* _Assignment_: Below this sentence is a listing; return exactly its lines from the one with "Genes (8): NANOG, SALL4, UTF1, SOX2, MYC, KLF4, LIN28A, LIN28B" to the one with "of this manuscript", both kept, and nothing more.

◇ ◇ ◇ ◇ ◇

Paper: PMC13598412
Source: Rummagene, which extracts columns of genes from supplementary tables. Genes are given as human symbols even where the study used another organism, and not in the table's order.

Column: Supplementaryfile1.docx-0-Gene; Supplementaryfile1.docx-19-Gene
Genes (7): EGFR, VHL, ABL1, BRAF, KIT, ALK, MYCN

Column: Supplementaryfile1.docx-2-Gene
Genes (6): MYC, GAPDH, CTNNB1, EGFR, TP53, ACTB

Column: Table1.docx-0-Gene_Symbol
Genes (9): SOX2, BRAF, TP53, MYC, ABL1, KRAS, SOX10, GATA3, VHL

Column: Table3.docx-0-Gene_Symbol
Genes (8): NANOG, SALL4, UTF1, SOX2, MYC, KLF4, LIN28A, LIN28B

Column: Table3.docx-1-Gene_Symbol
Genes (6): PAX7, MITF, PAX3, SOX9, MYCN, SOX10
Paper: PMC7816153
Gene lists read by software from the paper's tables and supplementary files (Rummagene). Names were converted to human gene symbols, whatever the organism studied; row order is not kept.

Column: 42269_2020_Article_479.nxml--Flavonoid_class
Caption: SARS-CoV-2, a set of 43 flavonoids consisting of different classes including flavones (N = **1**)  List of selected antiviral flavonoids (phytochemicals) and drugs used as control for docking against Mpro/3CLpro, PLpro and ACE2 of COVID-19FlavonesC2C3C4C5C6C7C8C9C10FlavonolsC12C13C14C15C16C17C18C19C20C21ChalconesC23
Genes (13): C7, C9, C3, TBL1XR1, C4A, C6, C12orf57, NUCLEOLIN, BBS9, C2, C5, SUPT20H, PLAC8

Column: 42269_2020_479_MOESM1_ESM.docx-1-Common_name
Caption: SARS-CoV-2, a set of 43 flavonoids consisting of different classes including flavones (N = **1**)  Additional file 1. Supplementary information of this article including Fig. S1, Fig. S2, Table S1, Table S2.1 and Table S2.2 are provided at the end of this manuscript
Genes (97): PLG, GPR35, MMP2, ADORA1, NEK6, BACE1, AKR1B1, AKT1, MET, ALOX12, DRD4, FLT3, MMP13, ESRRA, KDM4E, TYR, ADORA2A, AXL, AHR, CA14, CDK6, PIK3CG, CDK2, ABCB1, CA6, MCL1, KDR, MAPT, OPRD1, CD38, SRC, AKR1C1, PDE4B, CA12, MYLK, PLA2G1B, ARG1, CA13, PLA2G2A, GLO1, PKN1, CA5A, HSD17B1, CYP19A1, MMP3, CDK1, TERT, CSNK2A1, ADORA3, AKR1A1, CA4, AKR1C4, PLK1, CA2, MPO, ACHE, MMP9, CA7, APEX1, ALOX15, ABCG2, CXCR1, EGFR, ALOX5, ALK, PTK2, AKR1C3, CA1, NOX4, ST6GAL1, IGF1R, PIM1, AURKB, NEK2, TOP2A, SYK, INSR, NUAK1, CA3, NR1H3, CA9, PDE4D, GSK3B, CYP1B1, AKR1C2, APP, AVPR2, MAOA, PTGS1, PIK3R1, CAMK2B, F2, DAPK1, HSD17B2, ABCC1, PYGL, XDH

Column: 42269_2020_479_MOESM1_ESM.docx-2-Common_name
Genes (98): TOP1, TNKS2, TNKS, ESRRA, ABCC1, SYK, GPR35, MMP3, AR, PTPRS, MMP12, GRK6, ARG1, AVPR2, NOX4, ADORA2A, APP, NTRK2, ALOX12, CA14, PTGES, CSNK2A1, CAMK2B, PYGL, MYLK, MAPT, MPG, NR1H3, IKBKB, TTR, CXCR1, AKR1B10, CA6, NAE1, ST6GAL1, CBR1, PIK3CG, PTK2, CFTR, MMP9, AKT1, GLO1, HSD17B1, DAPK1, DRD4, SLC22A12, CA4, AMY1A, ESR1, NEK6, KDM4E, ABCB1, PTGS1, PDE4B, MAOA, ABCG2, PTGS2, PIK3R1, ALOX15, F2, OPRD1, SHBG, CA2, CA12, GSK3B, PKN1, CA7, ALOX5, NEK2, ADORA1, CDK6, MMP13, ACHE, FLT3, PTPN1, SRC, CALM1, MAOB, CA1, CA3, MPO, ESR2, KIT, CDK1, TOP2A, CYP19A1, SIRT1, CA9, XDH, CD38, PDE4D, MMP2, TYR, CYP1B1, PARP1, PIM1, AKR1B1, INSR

◇ ◇ ◇ ◇ ◇

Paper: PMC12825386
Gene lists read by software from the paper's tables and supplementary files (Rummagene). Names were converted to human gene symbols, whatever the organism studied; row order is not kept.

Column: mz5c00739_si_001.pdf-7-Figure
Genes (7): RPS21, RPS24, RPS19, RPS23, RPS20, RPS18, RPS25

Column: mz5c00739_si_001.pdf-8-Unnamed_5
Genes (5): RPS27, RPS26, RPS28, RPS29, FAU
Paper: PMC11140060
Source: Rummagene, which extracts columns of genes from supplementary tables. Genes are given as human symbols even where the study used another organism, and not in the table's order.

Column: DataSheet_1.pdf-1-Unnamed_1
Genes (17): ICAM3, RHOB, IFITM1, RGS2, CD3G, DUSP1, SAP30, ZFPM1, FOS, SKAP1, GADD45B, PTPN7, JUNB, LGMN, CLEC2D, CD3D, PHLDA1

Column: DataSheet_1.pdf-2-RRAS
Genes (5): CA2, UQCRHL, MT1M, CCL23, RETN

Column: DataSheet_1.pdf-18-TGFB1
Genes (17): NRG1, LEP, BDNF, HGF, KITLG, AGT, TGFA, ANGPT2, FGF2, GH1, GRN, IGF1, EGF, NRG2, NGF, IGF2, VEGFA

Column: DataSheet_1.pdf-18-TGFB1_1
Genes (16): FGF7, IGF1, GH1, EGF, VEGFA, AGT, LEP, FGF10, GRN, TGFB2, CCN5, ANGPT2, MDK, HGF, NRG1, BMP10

◇ ◇ ◇ ◇ ◇

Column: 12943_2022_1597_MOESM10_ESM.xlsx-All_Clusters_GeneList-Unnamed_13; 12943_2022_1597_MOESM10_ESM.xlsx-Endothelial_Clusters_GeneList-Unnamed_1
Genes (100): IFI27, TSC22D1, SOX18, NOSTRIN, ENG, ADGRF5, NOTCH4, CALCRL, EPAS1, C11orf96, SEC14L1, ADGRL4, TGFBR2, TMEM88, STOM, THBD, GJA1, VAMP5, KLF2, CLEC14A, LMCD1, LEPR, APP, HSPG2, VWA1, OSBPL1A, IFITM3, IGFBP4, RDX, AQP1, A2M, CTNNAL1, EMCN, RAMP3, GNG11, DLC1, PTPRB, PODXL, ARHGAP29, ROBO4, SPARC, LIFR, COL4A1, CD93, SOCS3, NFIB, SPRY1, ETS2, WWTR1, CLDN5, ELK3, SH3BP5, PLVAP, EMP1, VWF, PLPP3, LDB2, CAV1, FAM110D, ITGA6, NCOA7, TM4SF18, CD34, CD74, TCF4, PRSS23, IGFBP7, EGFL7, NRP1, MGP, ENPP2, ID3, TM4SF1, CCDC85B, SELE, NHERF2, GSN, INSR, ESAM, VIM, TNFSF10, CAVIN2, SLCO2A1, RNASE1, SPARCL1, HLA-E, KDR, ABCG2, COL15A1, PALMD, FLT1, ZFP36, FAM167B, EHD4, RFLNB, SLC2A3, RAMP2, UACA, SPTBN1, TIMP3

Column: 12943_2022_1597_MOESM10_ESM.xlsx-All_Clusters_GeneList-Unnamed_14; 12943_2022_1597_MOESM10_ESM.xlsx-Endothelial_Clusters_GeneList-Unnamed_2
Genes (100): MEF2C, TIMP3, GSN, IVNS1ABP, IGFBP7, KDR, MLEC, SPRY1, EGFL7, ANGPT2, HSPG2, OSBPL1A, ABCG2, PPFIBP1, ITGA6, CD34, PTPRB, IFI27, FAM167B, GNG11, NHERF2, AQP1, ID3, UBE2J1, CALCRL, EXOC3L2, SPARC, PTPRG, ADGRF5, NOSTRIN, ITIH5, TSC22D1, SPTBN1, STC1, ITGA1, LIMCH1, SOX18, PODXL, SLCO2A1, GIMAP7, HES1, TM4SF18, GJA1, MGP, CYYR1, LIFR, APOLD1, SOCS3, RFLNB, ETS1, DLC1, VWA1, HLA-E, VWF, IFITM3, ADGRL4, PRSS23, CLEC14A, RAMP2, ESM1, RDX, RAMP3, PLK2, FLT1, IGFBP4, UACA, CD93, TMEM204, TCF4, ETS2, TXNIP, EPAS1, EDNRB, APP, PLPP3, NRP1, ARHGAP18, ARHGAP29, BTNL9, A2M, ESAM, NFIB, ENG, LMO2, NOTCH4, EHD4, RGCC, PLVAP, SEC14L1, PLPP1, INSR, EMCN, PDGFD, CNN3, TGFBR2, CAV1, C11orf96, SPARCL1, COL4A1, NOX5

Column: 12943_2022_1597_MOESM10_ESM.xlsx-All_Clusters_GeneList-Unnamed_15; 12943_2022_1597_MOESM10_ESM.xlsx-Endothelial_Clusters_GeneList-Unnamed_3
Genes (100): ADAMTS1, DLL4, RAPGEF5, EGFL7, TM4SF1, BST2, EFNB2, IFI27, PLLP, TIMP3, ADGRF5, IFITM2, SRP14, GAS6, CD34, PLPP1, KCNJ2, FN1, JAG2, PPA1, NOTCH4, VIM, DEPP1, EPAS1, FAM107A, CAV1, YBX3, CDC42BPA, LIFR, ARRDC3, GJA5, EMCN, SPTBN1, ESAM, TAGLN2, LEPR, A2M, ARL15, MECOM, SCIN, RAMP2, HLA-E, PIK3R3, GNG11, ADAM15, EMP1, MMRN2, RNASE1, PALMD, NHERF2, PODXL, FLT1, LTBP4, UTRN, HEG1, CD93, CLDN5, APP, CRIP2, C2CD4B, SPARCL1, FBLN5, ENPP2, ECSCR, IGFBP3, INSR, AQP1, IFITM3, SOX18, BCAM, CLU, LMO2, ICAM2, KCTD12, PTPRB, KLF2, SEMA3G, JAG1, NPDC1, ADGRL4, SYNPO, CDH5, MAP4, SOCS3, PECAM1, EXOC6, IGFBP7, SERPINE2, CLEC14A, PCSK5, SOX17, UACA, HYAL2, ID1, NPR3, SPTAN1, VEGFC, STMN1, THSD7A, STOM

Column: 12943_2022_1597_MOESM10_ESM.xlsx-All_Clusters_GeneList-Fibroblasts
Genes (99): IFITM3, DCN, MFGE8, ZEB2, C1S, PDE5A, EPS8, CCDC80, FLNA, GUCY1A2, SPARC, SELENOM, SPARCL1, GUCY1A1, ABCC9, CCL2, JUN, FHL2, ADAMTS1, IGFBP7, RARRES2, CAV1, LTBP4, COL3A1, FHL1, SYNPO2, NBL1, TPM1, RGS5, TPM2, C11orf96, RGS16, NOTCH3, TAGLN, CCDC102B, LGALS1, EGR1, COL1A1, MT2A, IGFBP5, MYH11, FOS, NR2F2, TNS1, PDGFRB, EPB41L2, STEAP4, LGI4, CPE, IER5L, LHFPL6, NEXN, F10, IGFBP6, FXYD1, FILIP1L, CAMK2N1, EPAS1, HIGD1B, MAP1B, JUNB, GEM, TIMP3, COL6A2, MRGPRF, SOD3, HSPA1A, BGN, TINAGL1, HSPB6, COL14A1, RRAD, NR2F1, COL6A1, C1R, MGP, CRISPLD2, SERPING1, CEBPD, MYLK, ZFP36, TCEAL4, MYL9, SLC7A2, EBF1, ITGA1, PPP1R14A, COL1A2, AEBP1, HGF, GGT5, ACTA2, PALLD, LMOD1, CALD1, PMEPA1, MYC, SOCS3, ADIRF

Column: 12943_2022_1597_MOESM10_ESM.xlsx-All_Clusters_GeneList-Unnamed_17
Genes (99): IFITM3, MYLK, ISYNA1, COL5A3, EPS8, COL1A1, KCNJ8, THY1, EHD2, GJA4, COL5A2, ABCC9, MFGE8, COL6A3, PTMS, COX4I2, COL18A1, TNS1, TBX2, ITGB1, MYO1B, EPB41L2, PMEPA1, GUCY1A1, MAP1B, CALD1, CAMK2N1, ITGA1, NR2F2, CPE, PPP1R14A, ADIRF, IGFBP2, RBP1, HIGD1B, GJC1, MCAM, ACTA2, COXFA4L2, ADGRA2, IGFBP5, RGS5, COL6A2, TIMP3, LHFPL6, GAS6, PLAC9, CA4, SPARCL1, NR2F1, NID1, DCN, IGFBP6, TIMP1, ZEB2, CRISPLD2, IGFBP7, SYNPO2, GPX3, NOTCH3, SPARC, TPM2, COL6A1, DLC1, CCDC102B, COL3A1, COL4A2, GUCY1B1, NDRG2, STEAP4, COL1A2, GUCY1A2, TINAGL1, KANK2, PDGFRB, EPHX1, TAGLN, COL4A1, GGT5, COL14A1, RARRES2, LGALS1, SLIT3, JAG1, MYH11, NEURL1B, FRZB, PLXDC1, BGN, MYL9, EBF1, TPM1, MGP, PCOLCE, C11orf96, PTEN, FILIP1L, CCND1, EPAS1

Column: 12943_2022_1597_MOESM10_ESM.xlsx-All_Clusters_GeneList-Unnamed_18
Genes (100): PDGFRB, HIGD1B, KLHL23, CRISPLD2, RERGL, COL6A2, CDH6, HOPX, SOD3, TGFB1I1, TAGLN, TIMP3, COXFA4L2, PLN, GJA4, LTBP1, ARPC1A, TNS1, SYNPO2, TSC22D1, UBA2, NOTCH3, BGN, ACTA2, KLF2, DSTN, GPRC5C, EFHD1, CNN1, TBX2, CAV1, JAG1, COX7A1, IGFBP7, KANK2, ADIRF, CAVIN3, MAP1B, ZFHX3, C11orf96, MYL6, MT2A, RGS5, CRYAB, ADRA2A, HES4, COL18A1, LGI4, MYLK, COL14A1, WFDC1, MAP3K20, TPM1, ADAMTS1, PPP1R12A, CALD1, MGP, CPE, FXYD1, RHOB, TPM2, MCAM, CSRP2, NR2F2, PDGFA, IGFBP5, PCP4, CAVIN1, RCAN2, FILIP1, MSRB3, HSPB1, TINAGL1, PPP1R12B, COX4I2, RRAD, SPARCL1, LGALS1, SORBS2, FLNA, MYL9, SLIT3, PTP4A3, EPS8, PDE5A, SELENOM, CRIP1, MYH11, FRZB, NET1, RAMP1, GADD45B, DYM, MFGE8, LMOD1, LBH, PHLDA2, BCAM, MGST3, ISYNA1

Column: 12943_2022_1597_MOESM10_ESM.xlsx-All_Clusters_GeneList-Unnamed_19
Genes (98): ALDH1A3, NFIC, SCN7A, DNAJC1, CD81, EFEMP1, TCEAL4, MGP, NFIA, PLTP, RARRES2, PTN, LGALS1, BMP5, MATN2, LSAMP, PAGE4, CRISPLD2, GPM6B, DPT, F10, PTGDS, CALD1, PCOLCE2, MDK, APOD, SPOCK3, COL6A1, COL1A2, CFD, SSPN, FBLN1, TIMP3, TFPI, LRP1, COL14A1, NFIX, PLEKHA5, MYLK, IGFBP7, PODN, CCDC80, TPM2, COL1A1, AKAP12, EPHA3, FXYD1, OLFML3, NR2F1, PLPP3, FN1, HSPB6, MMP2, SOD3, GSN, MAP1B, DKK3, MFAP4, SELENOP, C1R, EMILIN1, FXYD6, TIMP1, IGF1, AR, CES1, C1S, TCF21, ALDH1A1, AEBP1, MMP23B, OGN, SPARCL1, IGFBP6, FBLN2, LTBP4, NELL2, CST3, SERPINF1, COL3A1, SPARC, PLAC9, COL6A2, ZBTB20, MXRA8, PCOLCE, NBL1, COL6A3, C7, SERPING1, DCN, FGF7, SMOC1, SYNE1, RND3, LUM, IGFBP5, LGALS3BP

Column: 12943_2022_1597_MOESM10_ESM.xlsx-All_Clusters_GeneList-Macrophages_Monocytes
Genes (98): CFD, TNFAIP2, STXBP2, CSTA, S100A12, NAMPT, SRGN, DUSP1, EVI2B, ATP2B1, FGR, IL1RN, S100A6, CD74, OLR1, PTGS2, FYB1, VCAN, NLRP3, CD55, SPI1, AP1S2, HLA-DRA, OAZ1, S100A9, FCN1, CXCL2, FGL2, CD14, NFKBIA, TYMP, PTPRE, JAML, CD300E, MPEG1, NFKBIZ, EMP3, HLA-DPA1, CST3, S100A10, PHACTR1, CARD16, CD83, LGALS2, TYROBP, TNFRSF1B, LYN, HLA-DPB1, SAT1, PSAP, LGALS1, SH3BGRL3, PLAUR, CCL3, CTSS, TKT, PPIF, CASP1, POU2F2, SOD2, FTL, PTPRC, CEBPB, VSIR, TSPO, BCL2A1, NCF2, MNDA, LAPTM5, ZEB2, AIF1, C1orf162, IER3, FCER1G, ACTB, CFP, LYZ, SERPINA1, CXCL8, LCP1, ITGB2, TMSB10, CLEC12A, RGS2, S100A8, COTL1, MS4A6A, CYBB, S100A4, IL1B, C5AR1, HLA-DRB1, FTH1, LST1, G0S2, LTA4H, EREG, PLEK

◇ ◇ ◇ ◇ ◇

* _Reply_:
Genes (8): NANOG, SALL4, UTF1, SOX2, MYC, KLF4, LIN28A, LIN28B

Column: Table3.docx-1-Gene_Symbol
Genes (6): PAX7, MITF, PAX3, SOX9, MYCN, SOX10
Paper: PMC7816153
Gene lists read by software from the paper's tables and supplementary files (Rummagene). Names were converted to human gene symbols, whatever the organism studied; row order is not kept.

Column: 42269_2020_Article_479.nxml--Flavonoid_class
Caption: SARS-CoV-2, a set of 43 flavonoids consisting of different classes including flavones (N = **1**)  List of selected antiviral flavonoids (phytochemicals) and drugs used as control for docking against Mpro/3CLpro, PLpro and ACE2 of COVID-19FlavonesC2C3C4C5C6C7C8C9C10FlavonolsC12C13C14C15C16C17C18C19C20C21ChalconesC23
Genes (13): C7, C9, C3, TBL1XR1, C4A, C6, C12orf57, NUCLEOLIN, BBS9, C2, C5, SUPT20H, PLAC8

Column: 42269_2020_479_MOESM1_ESM.docx-1-Common_name
Caption: SARS-CoV-2, a set of 43 flavonoids consisting of different classes including flavones (N = **1**)  Additional file 1. Supplementary information of this article including Fig. S1, Fig. S2, Table S1, Table S2.1 and Table S2.2 are provided at the end of this manuscript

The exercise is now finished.